◆ Exercise aim ◆
All lines holding the word "meso" are to be copied from the records beneath.

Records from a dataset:
────────

Reaction: ATP + meso-2,6-Diaminoheptanedioate + UDP-N-acetylmuramoyl-L-alanyl-D-glutamate <-> ADP + Phosphate + UDP-N-acetylmuramoyl-L-alanyl-D-gamma-glutamyl-meso-2,6-diaminopimelate (SABIO-RK)
Pathways: Lysine biosynthesis; Lysine degradation; Metabolic pathways; Peptidoglycan biosynthesis
KEGG Reaction: R02788

Mycobacterium tuberculosis: UDP-N-acetylmuramoyl-L-alanyl-D-glutamate---2,6-diaminopimelate ligase (EC 6.3.2.13), murE (P9WJL3). Source: Development of a one-pot assay for screening and identification of Mur pathway inhibitors in Mycobacterium tuberculosis (PMID 27734910).
  - UDP-N-acetylmuramoyl-L-alanyl-D-glutamate + meso-2,6-Diaminoheptanedioate + ATP => UDP-N-acetylmuramoyl-L-alanyl-D-gamma-glutamyl-meso-2,6-diaminopimelate + ADP + Phosphate; inhibited by Cycloserine; cofactor Mg2+
  - meso-2,6-Diaminoheptanedioate + UDP-N-acetylmuramoyl-L-alanyl-D-glutamate + ATP => ADP + Phosphate + UDP-N-acetylmuramoyl-L-alanyl-D-gamma-glutamyl-meso-2,6-diaminopimelate; inhibited by 2-Chloro-5-(5-{[3-(4-nitrophenyl)-4-oxo-2-thioxo-1,3-thiazolidin-5-ylidene]methyl}-2-furyl)benzoic acid; cofactor Mg2+
  - ATP + UDP-N-acetylmuramoyl-L-alanyl-D-glutamate + meso-2,6-Diaminoheptanedioate => Phosphate + UDP-N-acetylmuramoyl-L-alanyl-D-gamma-glutamyl-meso-2,6-diaminopimelate + ADP; inhibited by 2-Chloro-5-(5-{[3-(3-nitrophenyl)-4-oxo-2-thioxo-1,3-thiazolidin-5-ylidene]methyl}-2-furyl)benzoic acid; cofactor Mg2+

────────

◆ Task output ◆
Reaction: ATP + meso-2,6-Diaminoheptanedioate + UDP-N-acetylmuramoyl-L-alanyl-D-glutamate <-> ADP + Phosphate + UDP-N-acetylmuramoyl-L-alanyl-D-gamma-glutamyl-meso-2,6-diaminopimelate (SABIO-RK)
  - UDP-N-acetylmuramoyl-L-alanyl-D-glutamate + meso-2,6-Diaminoheptanedioate + ATP => UDP-N-acetylmuramoyl-L-alanyl-D-gamma-glutamyl-meso-2,6-diaminopimelate + ADP + Phosphate; inhibited by Cycloserine; cofactor Mg2+
  - meso-2,6-Diaminoheptanedioate + UDP-N-acetylmuramoyl-L-alanyl-D-glutamate + ATP => ADP + Phosphate + UDP-N-acetylmuramoyl-L-alanyl-D-gamma-glutamyl-meso-2,6-diaminopimelate; inhibited by 2-Chloro-5-(5-{[3-(4-nitrophenyl)-4-oxo-2-thioxo-1,3-thiazolidin-5-ylidene]methyl}-2-furyl)benzoic acid; cofactor Mg2+
  - ATP + UDP-N-acetylmuramoyl-L-alanyl-D-glutamate + meso-2,6-Diaminoheptanedioate => Phosphate + UDP-N-acetylmuramoyl-L-alanyl-D-gamma-glutamyl-meso-2,6-diaminopimelate + ADP; inhibited by 2-Chloro-5-(5-{[3-(3-nitrophenyl)-4-oxo-2-thioxo-1,3-thiazolidin-5-ylidene]methyl}-2-furyl)benzoic acid; cofactor Mg2+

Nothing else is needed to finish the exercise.